(Extracted records)

=-=-=

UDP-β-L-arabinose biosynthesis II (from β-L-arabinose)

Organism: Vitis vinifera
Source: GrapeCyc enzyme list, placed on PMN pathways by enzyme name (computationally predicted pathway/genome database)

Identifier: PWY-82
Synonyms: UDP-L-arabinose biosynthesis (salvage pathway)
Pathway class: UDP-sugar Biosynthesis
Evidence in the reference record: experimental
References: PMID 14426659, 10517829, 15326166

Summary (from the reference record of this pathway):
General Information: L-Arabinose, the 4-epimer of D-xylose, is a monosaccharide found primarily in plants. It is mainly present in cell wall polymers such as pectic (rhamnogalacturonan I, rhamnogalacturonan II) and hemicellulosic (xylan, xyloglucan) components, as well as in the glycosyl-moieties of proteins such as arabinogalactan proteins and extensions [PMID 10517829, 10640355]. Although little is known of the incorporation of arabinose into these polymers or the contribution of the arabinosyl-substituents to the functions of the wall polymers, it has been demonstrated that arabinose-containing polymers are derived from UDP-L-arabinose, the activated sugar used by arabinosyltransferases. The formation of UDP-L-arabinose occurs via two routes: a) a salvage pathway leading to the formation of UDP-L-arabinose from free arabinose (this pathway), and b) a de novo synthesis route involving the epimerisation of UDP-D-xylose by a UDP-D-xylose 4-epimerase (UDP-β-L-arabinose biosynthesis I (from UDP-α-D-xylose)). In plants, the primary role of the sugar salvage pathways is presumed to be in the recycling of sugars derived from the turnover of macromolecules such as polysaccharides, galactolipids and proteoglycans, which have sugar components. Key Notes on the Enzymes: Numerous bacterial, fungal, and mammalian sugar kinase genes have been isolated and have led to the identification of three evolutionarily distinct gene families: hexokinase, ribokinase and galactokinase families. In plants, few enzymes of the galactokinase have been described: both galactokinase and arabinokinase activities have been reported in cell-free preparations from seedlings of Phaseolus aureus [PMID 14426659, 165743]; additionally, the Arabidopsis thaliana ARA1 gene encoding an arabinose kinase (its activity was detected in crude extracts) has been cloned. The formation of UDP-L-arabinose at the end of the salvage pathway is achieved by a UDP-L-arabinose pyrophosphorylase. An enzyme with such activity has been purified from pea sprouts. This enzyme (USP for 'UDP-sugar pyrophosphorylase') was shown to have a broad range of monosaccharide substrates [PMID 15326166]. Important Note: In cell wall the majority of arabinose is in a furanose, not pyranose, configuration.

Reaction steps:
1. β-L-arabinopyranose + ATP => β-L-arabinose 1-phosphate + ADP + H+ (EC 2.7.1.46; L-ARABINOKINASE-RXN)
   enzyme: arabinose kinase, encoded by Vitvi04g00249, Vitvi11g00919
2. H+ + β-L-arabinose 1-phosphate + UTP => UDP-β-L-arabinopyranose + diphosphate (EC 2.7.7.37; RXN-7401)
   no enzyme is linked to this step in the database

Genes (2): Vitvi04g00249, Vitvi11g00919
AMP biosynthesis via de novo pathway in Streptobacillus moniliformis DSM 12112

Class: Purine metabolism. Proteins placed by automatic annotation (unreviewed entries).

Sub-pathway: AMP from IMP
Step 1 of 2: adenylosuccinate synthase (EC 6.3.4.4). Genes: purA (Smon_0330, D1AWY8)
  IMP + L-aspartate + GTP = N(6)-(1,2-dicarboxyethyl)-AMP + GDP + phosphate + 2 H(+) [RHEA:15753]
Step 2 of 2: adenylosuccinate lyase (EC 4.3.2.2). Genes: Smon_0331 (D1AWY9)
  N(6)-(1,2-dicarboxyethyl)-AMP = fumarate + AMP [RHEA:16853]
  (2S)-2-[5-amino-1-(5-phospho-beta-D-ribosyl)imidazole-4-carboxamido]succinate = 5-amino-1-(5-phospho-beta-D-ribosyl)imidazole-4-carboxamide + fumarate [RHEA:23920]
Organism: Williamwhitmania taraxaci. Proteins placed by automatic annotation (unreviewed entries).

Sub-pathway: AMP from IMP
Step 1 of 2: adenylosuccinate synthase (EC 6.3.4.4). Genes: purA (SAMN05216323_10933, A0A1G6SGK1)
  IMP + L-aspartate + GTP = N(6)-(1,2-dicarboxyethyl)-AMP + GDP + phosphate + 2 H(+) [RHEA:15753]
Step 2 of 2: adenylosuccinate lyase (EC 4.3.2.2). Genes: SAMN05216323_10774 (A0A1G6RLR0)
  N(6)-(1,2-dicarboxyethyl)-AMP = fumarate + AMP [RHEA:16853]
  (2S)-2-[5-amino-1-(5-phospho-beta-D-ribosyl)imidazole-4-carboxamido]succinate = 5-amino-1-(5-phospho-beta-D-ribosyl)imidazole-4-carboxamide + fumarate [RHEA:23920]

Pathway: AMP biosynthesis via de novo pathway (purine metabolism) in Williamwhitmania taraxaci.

=-=-=

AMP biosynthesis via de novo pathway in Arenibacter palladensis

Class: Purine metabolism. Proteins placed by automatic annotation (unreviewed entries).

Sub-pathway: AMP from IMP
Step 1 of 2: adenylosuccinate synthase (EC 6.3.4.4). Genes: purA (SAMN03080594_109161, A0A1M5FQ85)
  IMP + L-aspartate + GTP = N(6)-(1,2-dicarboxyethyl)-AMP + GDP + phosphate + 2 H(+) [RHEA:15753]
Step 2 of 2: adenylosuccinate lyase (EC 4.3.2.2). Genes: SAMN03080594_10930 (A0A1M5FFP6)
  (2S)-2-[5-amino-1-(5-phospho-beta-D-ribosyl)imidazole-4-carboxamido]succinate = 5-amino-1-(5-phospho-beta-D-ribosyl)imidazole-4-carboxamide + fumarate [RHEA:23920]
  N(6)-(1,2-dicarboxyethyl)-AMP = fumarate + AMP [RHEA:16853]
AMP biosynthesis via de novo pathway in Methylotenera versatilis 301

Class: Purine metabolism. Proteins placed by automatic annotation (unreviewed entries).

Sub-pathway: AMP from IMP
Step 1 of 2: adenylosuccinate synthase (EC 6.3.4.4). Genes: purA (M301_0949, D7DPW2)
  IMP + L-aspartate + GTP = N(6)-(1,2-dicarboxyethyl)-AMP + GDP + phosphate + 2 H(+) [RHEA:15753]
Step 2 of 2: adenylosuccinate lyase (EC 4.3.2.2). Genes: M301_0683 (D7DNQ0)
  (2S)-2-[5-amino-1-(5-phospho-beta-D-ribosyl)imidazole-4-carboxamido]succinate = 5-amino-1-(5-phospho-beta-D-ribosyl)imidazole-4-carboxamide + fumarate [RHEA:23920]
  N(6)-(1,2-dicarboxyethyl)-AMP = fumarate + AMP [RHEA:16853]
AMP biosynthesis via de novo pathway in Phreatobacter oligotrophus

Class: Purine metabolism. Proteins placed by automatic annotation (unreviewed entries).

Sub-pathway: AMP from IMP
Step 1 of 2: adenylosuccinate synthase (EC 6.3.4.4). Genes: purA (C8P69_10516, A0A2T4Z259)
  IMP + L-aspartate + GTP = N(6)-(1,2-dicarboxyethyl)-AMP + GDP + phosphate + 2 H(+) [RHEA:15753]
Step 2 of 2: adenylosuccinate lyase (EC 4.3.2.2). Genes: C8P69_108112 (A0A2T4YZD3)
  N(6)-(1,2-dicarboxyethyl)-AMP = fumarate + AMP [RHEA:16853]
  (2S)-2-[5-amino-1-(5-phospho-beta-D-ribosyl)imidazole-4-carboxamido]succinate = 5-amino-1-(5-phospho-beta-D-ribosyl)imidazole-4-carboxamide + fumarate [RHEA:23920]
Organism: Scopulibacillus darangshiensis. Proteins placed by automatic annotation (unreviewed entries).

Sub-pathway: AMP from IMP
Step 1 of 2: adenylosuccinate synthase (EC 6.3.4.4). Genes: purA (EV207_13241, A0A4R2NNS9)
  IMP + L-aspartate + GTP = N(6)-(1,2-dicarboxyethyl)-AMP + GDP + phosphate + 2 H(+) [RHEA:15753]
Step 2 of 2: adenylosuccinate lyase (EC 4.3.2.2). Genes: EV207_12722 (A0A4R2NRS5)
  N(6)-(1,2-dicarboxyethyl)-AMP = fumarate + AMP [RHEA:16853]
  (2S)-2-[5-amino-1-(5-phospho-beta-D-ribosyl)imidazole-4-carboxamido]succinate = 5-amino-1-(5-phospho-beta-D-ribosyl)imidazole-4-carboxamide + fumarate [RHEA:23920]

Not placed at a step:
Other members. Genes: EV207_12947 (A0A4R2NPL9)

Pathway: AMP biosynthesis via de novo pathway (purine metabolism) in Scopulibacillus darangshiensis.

=-=-=

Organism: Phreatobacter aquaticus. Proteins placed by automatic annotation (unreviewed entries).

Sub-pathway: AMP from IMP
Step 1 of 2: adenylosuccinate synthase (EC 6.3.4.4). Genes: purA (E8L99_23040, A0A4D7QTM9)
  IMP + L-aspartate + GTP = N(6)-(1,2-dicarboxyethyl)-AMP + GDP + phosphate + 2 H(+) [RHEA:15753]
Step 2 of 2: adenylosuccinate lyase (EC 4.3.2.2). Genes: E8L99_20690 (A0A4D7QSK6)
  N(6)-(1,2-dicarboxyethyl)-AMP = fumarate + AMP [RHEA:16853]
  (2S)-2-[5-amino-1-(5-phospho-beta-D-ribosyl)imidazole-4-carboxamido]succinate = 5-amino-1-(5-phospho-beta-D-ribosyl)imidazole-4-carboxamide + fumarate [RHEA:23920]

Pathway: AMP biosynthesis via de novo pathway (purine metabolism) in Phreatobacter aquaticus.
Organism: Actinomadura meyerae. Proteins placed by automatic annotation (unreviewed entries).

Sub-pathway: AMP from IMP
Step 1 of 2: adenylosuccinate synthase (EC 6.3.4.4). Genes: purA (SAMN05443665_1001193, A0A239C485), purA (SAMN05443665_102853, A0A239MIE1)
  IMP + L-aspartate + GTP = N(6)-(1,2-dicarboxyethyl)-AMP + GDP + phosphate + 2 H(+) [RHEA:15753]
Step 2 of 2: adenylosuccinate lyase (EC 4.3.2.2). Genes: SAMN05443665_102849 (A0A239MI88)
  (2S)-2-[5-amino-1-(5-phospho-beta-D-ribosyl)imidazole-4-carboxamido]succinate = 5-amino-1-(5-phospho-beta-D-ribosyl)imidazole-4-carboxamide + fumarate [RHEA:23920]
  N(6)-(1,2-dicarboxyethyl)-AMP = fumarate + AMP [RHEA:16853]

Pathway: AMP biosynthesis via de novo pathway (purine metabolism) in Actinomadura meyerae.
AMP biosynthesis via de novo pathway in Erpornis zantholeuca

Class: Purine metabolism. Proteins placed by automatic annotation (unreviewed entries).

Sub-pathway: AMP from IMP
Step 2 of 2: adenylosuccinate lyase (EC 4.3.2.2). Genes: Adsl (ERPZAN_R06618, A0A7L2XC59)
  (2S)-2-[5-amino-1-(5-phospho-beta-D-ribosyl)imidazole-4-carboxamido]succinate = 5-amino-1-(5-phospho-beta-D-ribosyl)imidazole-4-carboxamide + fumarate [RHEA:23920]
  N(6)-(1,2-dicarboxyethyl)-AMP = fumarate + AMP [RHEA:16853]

=-=-=

(Work to complete) Could you transcribe the entries above word for word, from the line with "UDP-β-L-arabinose biosynthesis II" down to the line with "Summary (from the", keeping both?

(The answer)
UDP-β-L-arabinose biosynthesis II (from β-L-arabinose)

Organism: Vitis vinifera
Source: GrapeCyc enzyme list, placed on PMN pathways by enzyme name (computationally predicted pathway/genome database)

Identifier: PWY-82
Synonyms: UDP-L-arabinose biosynthesis (salvage pathway)
Pathway class: UDP-sugar Biosynthesis
Evidence in the reference record: experimental
References: PMID 14426659, 10517829, 15326166

Summary (from the reference record of this pathway):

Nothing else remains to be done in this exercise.